_Data under study_
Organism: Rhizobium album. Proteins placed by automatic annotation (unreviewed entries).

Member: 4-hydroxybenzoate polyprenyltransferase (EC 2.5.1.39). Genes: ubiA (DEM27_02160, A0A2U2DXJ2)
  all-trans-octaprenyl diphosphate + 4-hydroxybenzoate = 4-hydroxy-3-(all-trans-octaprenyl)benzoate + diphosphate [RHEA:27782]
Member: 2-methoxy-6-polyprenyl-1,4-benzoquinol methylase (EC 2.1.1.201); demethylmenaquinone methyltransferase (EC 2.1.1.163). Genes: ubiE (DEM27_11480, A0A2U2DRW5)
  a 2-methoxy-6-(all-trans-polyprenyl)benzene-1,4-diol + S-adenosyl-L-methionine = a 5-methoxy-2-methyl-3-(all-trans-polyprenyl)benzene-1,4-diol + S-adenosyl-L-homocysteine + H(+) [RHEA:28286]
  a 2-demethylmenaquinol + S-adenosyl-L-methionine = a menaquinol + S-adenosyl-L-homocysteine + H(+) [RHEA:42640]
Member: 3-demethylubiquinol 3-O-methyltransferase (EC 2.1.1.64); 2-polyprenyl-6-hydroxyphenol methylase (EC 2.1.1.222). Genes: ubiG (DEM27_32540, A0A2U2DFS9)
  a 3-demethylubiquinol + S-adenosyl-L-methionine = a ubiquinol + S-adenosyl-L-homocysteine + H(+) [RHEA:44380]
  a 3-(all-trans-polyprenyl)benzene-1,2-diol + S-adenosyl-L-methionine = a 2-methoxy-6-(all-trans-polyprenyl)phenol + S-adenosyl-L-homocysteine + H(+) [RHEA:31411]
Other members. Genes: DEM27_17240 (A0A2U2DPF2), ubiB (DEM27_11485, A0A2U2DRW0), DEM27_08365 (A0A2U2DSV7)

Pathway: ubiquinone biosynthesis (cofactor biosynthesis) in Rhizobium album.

_Directions_
Type the data again exactly. Leave nothing out.

_Output for this exercise_
Organism: Rhizobium album. Proteins placed by automatic annotation (unreviewed entries).

Member: 4-hydroxybenzoate polyprenyltransferase (EC 2.5.1.39). Genes: ubiA (DEM27_02160, A0A2U2DXJ2)
  all-trans-octaprenyl diphosphate + 4-hydroxybenzoate = 4-hydroxy-3-(all-trans-octaprenyl)benzoate + diphosphate [RHEA:27782]
Member: 2-methoxy-6-polyprenyl-1,4-benzoquinol methylase (EC 2.1.1.201); demethylmenaquinone methyltransferase (EC 2.1.1.163). Genes: ubiE (DEM27_11480, A0A2U2DRW5)
  a 2-methoxy-6-(all-trans-polyprenyl)benzene-1,4-diol + S-adenosyl-L-methionine = a 5-methoxy-2-methyl-3-(all-trans-polyprenyl)benzene-1,4-diol + S-adenosyl-L-homocysteine + H(+) [RHEA:28286]
  a 2-demethylmenaquinol + S-adenosyl-L-methionine = a menaquinol + S-adenosyl-L-homocysteine + H(+) [RHEA:42640]
Member: 3-demethylubiquinol 3-O-methyltransferase (EC 2.1.1.64); 2-polyprenyl-6-hydroxyphenol methylase (EC 2.1.1.222). Genes: ubiG (DEM27_32540, A0A2U2DFS9)
  a 3-demethylubiquinol + S-adenosyl-L-methionine = a ubiquinol + S-adenosyl-L-homocysteine + H(+) [RHEA:44380]
  a 3-(all-trans-polyprenyl)benzene-1,2-diol + S-adenosyl-L-methionine = a 2-methoxy-6-(all-trans-polyprenyl)phenol + S-adenosyl-L-homocysteine + H(+) [RHEA:31411]
Other members. Genes: DEM27_17240 (A0A2U2DPF2), ubiB (DEM27_11485, A0A2U2DRW0), DEM27_08365 (A0A2U2DSV7)

Pathway: ubiquinone biosynthesis (cofactor biosynthesis) in Rhizobium album.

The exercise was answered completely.